China will experience more crime in the future, due to the country's one child policy, according to an American professor of political science. Valerie Hudson, professor at Brigham Young University in Utah said in a television interview that there would be a "surplus" of 30 million men by 2020 and that many will remain bachelors all their lives because of the lack of women. Ms Hudson, who has co-authored a book investigating the security implications of the one-child policy, said that single young men were more likely to become criminals than married men: "When there are more men than women, social instability and crime increases in society... When men have been pretty extreme criminals, upon marriage and when the children begin to come, their criminal careers more or less end." She blamed the one-child policy for China's gender imbalance, saying, "I don't think the Chinese government can really tackle the roots of the entrenched son preference until it raises that ceiling on the number of children a couple can have." [Deseret Morning News, 17 April]
A psychologist has reiterated his view that children can never experience pain before birth. Dr Stuart Derbyshire, told the British Medical Journal that unborn babies' minds are not mature enough to sense trauma until after the baby has left the womb and starts to interact. His claim follows a study by University College Hospital, London, which contended that babies born at 25 weeks do feel pain outside the womb. Pro-life groups have said that pain is not the central issue. Paul Danon from the Society for the Protection of Unborn Children said, "Is it right to murder somebody if you anaesthetise them first?" [Mirror, 14 April] Dr Derbyshire, who is from Britain and now works at the University of Pittsburgh, USA, co-wrote an article with leading pro-abortion campaigner Ann Furedi in 1996 arguing that babies cannot feel pain until they begin to socialise.
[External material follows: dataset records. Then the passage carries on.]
EMBL GEMs Castellaniella defragrans 65Phen: Membrane Lipid Metabolism
Organism: Castellaniella defragrans 65Phen
57 reactions and 38 genes.
The model file names no subsystems; reactions are grouped by the subsystem or pathway that their identifiers have in BiGG, VMH, KEGG or MetaCyc.

1. Acyl-CoA dehydrogenase (butanoyl-CoA) (ACOAD1f), EC 1.3.99.3
   Butanoyl-CoA + FAD <-> Crotonoyl-CoA + FADH2  (cytosol)
   Genes: WP_043678963.1 or WP_043682530.1 or WP_043683903.1 or WP_043684063.1 or WP_043684233.1

2. 3-hydroxyacyl-CoA dehydratase (3-hydroxybutanoyl-CoA) (ECOAH1), EC 4.2.1.55
   (S)-3-Hydroxybutanoyl-CoA <-> Crotonoyl-CoA + H2O  (cytosol)
   Genes: WP_043678969.1 or WP_043684089.1 or WP_043684231.1 or WP_043684234.1 or WP_043684977.1 or WP_043685180.1 or WP_084330728.1

3. Acyl-CoA dehydrogenase (hexanoyl-CoA) (ACOAD2f), EC 1.3.99.3
   FAD + Hexanoyl-CoA (n-C6:0CoA) <-> FADH2 + Trans-Hex-2-enoyl-CoA  (cytosol)
   Genes: WP_043678963.1 or WP_043682530.1 or WP_043683903.1 or WP_043684063.1 or WP_043684233.1

4. 3-hydroxyacyl-CoA dehydratase (3-hydroxyhexanoyl-CoA) (ECOAH2), EC 4.2.1.74
   (S)-3-Hydroxyhexanoyl-CoA <-> H2O + Trans-Hex-2-enoyl-CoA  (cytosol)
   Genes: WP_043678969.1 or WP_043679626.1 or WP_043684089.1 or WP_043684234.1 or WP_043684977.1 or WP_043685180.1 or WP_084330728.1

5. Acyl-CoA dehydrogenase (octanoyl-CoA) (ACOAD3f), EC 1.3.99.3
   FAD + Octanoyl-CoA (n-C8:0CoA) <-> FADH2 + Trans-Oct-2-enoyl-CoA  (cytosol)
   Genes: WP_043678963.1 or WP_043683903.1 or WP_043684063.1 or WP_043684233.1

6. 3-hydroxyacyl-CoA dehydratase (3-hydroxyoctanoyl-CoA) (ECOAH3), EC 4.2.1.74
   (S)-3-Hydroxyoctanoyl-CoA <-> H2O + Trans-Oct-2-enoyl-CoA  (cytosol)
   Genes: WP_043678969.1 or WP_043679626.1 or WP_043684089.1 or WP_043684234.1 or WP_043684977.1 or WP_043685180.1 or WP_084330728.1

7. Acyl-CoA dehydrogenase (dodecanoyl-CoA) (ACOAD5f), EC 1.3.99.3
   Dodecanoyl-CoA (n-C12:0CoA) + FAD -> Trans-Dodec-2-enoyl-CoA + FADH2  (cytosol)
   Genes: WP_043678963.1 or WP_043683903.1 or WP_043684063.1 or WP_043684233.1

8. 3-hydroxyacyl-CoA dehydratase (3-hydroxydodecanoyl-CoA) (ECOAH5), EC 4.2.1.74
   (S)-3-Hydroxydodecanoyl-CoA <-> Trans-Dodec-2-enoyl-CoA + H2O  (cytosol)
   Genes: WP_043678969.1 or WP_043684089.1 or WP_043684234.1 or WP_043684977.1 or WP_043685180.1 or WP_084330728.1

9. Acyl-CoA dehydrogenase (tetradecanoyl-CoA) (ACOAD6f), EC 1.3.99.3
   FAD + Tetradecanoyl-CoA (n-C14:0CoA) <-> FADH2 + Trans-Tetradec-2-enoyl-CoA  (cytosol)
   Genes: WP_043678963.1 or WP_043683903.1 or WP_043684063.1 or WP_043684233.1

10. 3-cis-2-trans-enoyl-CoA isomerase (CTECOAI6), EC 5.3.3.8
   Tetradecenoyl-CoA (n-C14:1CoA) <-> Trans-Tetradec-2-enoyl-CoA  (cytosol)
   Genes: WP_043684089.1 or WP_043684234.1 or WP_043685180.1 or WP_052355950.1 or WP_084330728.1 or WP_084330849.1

11. 3-hydroxyacyl-CoA dehydratase (3-hydroxytetradecanoyl-CoA) (ECOAH6), EC 4.2.1.74
   (S)-3-Hydroxytetradecanoyl-CoA <-> H2O + Trans-Tetradec-2-enoyl-CoA  (cytosol)
   Genes: WP_043678969.1 or WP_043679626.1 or WP_043684089.1 or WP_043684234.1 or WP_043684977.1 or WP_043685180.1 or WP_084330728.1

12. Acyl-CoA dehydrogenase (octadecanoyl-CoA) (ACOAD8f)
   FAD + Stearoyl-CoA (n-C18:0CoA) <-> FADH2 + Trans-Octadec-2-enoyl-CoA  (cytosol)
   Genes: WP_043678963.1 or WP_043683903.1 or WP_043684063.1 or WP_043684233.1

13. 3-cis-2-trans-enoyl-CoA isomerase (CTECOAI8), EC 5.3.3.8
   Octadecenoyl-CoA (n-C18:1CoA) <-> Trans-Octadec-2-enoyl-CoA  (cytosol)
   Genes: WP_043684089.1 or WP_043684234.1 or WP_043685180.1 or WP_052355950.1 or WP_084330728.1 or WP_084330849.1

The founder of the Swiss clinic for assisted suicide, Dignitas, has said that people who have long-term depression should be able to choose to die. Ludwig Minelli said that terminal illness should not be the only reason that a person is helped to die and that depression could be a reason. Brian Iddon, a British MP and chairman of the Care Not Killing alliance, said: "People recover from mental illness - that's certainly not the time to be making a decision about whether to live or die." [The Guardian, 17 April]
Chemotherapy for pregnant women is safe for the unborn child if it is carried out after the first trimester of pregnancy, according to new evidence. Dr Elyce Cardonick, an American specialist at the Cooper University Hospital in New Jersey, found that babies are usually safe so long as chemotherapy is delayed until after the first three months. Most doctors recommend abortion if a pregnant woman develops cancer because of fears that chemotherapy will harm the unborn child. [Life Site, 13 April]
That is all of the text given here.